Home Startups Kakao Mobility picks up ‘super app’ startup Splyt, once backed by SoftBank and Grab

Kakao Mobility picks up ‘super app’ startup Splyt, once backed by SoftBank and Grab

by Ana Lopez
0 comment

Kakao Mobility, the ride-hailing subsidiary of South Korean messaging and internet giant Kakao, has made its first acquisition to boost its international exposure. It has acquired Splyta London-based startup working with travel, ride-hailing and finance apps to help them build ‘super app’ strategies by integrating other services.

Kakao Mobility has already partnered with Splyt and plans to use the asset to drive global expansion plans in Southeast Asia and Europe. Kakao Mobility currently offers limited services in about 30 markets outside of South Korea: most recently it launched in Guam last year and in Laos earlier this year.

“Splyt and Kakao Mobility’s technology teams have been working together since 2019 to integrate and enable global ride-hailing services for Kakao T users through Splyt’s ride-hailing API platform,” Splyt CTO Stephen Mason told businessroundups.org.

The financial terms of the deal are not disclosed, but there are some signs that it may not have been a super result for this super app enabler.

Splyt says its services are used by more than 2 billion people in 150 countries through clients such as Alipay, Uber, Binance, Grab, Trip.com, Booking.com, Kakao itself and 70 others. But after a flurry of activity in recent years – including raising $33.5 million from SoftbankGrab, AmEx and others, per PitchBook Details – Splyt stopped providing updates about its company in July 2022.

The acquisition includes technology and talent. Splyt has about 30 employees and they will join Kakao Mobility. Key management at Splyt will move to South Korea to continue managing and integrating the team into Kakao Mobility, a spokesman for the latter company said. (Kakao Mobility has about 950 employees.)

It’s not yet clear how Kakao Mobility intends to use Splyt’s technology: using it as a lever to collaborate with a wider network of international partners or using it to expand Kakao Mobility’s own app, Kakao T. which currently has about 32 million registered users.

Kakao Mobility itself is at a crossroads as a company: the company was originally partially spun off from Kakao Corporation in 2017 and is still 58% owned by Kakao.
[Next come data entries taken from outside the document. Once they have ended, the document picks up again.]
RARG (retinoic acid receptor gamma)
Homo sapiens, DoRothEA, low-confidence levels D and E

Confidence scale: A (highest, curated) to E (lowest, predicted from motifs or co-expression)

Confidence D, positive mode of regulation (52):
ALPP AMH ARR3 BCL2 BGLAP CCND1 CDH13 CETP CRABP2 CYP19A1 CYP26A1 FBP2 FGFR1 FOLR2 FOXC1 GPRC5A GREB1 GSTP1 HAS2 IBSP ICAM1 IL2 INS JUN KHSRP
KLF5 MAPK1 MIF MYC NCOA1 NCOA3 NCOR1 NKX2-1 PLAAT4 PNRC1 POU1F1 PTHLH RARB RPE65 S100A8 S100A9 SERPINF1 SFTPB SLC5A5 SMARCA1 SMARCA2 TFF1 TG TGM1 THBD
THPO TPO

But last year Kakao had to plan shelves to sell some of that interest to a PE company after opposition from drivers and employees. Another plan for an IPO is also currently on hold amid a cool tech stock market.
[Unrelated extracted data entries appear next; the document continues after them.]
Organism: Mus musculus
Source: DIANA-TarBase v9

Targets supported by HITS-CLIP (1):
Stxbp3

Targets supported by HITS-CLIP, sRNA-Seq (5):
- Anp32e (acidic nuclear phosphoprotein 32 family member E)
- Ccdc47 (coiled-coil domain containing 47)
- Gosr2 (golgi SNAP receptor complex member 2)
- Lrp6 (low density lipoprotein receptor-related protein 6)
- Myc (Myc proto-oncogene, bHLH transcription factor)

Targets supported by qCLASH (1):
- Arl5a (ADP-ribosylation factor-like 5A)

microRNA: mmu-miR-672-5p
ZNF565 (zinc finger protein 565)
Homo sapiens, ChEA3 tissue library, endocrine glands

Content: genes co-expressed with the factor in samples of this tissue

Co-expressed genes (300):
HAUS6P1, DBIL5P, UFSP1, SLC25A5P8, GLULP4, GDI2P1, SLC25A5P2, STK24P1, TMEM81, TMEM31, RP11-546B8.3, ZNF491, DHDH, RP11-309P22.1, MRPL30P1, RP11-230C9.1, MTCO1P19, HNRNPCP9, TPMTP1, AC092580.1, OR7E24, AP000357.4, RP1-182O16.2, DUXA, KATNBL1P6,
ANP32CP, ATP5MC2P3, CH17-264B6.4, RPL12P35, C8orf89, RP4-730K3.3, REG4, AL049758.2, RP1-39G22.4, TRIM60P14, TRIM15, RCC2P8, SNRPCP10, RS1, DYNLL1P1, DASS-312M4.10, MPRIPP1, CTC-518B2.8, ZNF230, RP11-760D2.10, NDUFS5P5, RP4-604A21.1, GAPDHP45, RP11-757G14.3, CGB2,
RPS2P2, OR7E128P, SNRPCP9, TAC3, RP3-375P9.2, RP1-232L24.2, MYO1A, AC005262.4, RP11-333A23.1, KCTD9P4, CNN2P6, GTF2B, OR4C4P, RP11-1082L8.1, RPSAP40, OR7C1, LA16C-60G3.6, KNOP1P5, AE000660.4, RP11-807H22.5, NOP56P1, SPINT4, RPL19P11, RP11-325E14.2, EIF4EP2,
RP11-211A18.1, BLOC1S2P1, CYMP, RP4-675G8.3, HSPD1P16, OR7D1P, MORF4L2P1, RP1-66C13.4, MTND5P8, TUBAP1, KHDC1P1, CH17-262O2.1, RP11-1042B17.1, MAGEB3, OR52P1, CFAP65, CEMP1, RP11-169K19.1, RP11-718L23.1, HMGN1P18, RPS4XP1, MAGEC1, FAM133CP, AC018696.1, MTND2P24,
RPL12P17, OR7E117P, H2BP6, SATL1, SMYD5, SPRR2B, THAP12P9, HS6ST1P1, RP11-147K6.2, GAST, SRP72P1, RP11-1267H10.2, AKR1B10P2, SLC25A6P2, KIAA1586, ZNF34, RP11-454P7.3, RP11-366M4.11, PLAC8L1, HMGB1P31, NPL, MPPED1, SRSF10, AC159540.14, ZNF256,
EIF2S3B, AHRR, MTND4P10, RP11-586K12.13, HBZP1, SESN1, CDK2AP2P1, KLK9, MRPL53P1, MCAT, YY2, GAPDHP31, JRKL, RP11-1084A12.1, GZMM, RNF113A, NCCRP1, AC243734.1, PSMC4, SRSF12, AC114812.5, RP11-452G18.1, RPL12P21, CA9, RPL7L1P10,
RAD18, PCMT1, NUS1P1, ZSCAN12P1, GOLGA8H, ZNF25, RP11-416L21.2, RP11-763B22.7, TNPO1P3, MTND2P38, PARS2, MTND5P29, GRAMD4P7, SHISA3, FAR2P4, PHAF1, BTF3P12, COX5BP6, MOCS1, WDR75, ST7L, RP4-614C10.3, PMS2P10, CNPY1, ZNF79,
CNRIP1, KRT8P20, DOK6, FABP1, RP11-574M7.1, KLHL18, CTA-313A17.3, MAP3K7, SRP54, BCL6B, DDIT3, FKBP6, IL6STP1, SP6, ZNF763, HROB, NPM1P19, ZNF354A, ZFR, DUSP8P5, EFTUD2, RBM22, ZNF420, SPDYE2B, PNMA5,
PPIAL4F, FRMD8, ZNF778, ATP5PDP4, ERI2, CLYBL, TYRP1, ZNF324, PHF5A, ZBTB1, DKKL1, COMMD5, FBXL9P, SLC25A6P5, ALPG, PSORS1C2, LTBP1, CEACAM21, CEACAM4, AGTR2, HPRT1, FAM86HP, RPL21P44, SLITRK3, ITLN1,
MTCH2, ZCCHC8, NUTF2P6, AWAT2, SNAPC2, MAPRE1, RP11-927P21.5, KLK6, RP5-1132H15.2, RPS5P7, ZNF350, ZNF697, LTN1, RP13-228J13.5, RNF212B, SLC1A7, LL22NC03-80A10.6, RP11-78H18.2, RP1-190J20.2, RP11-475I24.1, CEACAM3, AC145212.1, TCF12, PRPF4, AOC2,
PDPN, PLAAT5, ZDHHC9, MEIS3P2, CMTM1, UBE3B, RP11-315D16.2, NEURL3, CNN2P4, AZI2, GORAB, CYP2T1P, ANKRD42, FAM90A1, IL12RB2, TMEM201, DIABLO, CASTOR2, ANGPT1, EIF4BP3, FBXO22, RNMT, KRABD2, RPL23AP38, RPL7P48,
RIPK2, LSM3P3, DUSP12, OR4F13P, DNAJC19P9, CFAP20, TPM3P7, PLEKHF2, SYT1, GGACT, SART3, BRAP, SNRPEP2, WASF2, GPR37, AC099535.4, RP11-713C19.2, NDUFAF7, AC006538.4, LIPT2, ROPN1L, GBA1LP, PTH2R, NPIPB6, POLH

Other investors in the mobility sector have included Carlyle, TPG, LG and Google, who have invested more than $840 million. A report last year Korean economic daily newspaper notes that Kakao Mobility — which, in addition to ride-hailing, also offers parking locators, navigation, bike rentals, and has worked on autonomous driving — was valued at $6.5 billion.

The emergence of Splyt as a company speaks to a very special time in the on-demand services market. Apps like Grab, Uber, Didi, Lyft, Ola, and many others collectively raised billions of dollars to compete against each other and build networks of gig workers and customers. However, fierce competition on a limited number of services created a very challenging unit economy, so many of these companies focused on inserting more services into those apps to improve loyalty and increase customer spend – hence the so-called “super app “. was born. However, the complexity of integrating different services was a challenge in itself, which is where Splyt stepped in and provided the behind-the-scenes technology to integrate services and reconcile payments between different parties.

That in itself was enough to attract SoftBank as an investor. When it spearheaded a $19.5 million seed round in 2019, SoftBank was a big backer of some of these on-demand companies, and it was also looking for its own entry point into the “super app” fray, and so the investment was seen as a way to help it on both fronts.

But fast forward to today, and many of the companies using these apps, not to mention SoftBank itself, are struggling to grow and justify their lavish investments of recent years. All of that may have spelled splitsville for Splyt, but perhaps also an opportunity for Kakao Mobility to pick up the pieces for its own purposes.

“We will create a new service that innovates the mobility experience of users around the world by incorporating the platform capabilities of Kakao Mobility into the global superapp network that Split built,” said Splyt CEO and co-founder Philipp Mintchin.

“We are delighted to welcome Splyt, the first foreign acquisition [of Kakao Mobility]said Alex Ryu in a statement. “Kakao Mobility will continue to scale our product and accelerate further global expansion through Splyt, which has an unparalleled global competitiveness in mobility service platforms.”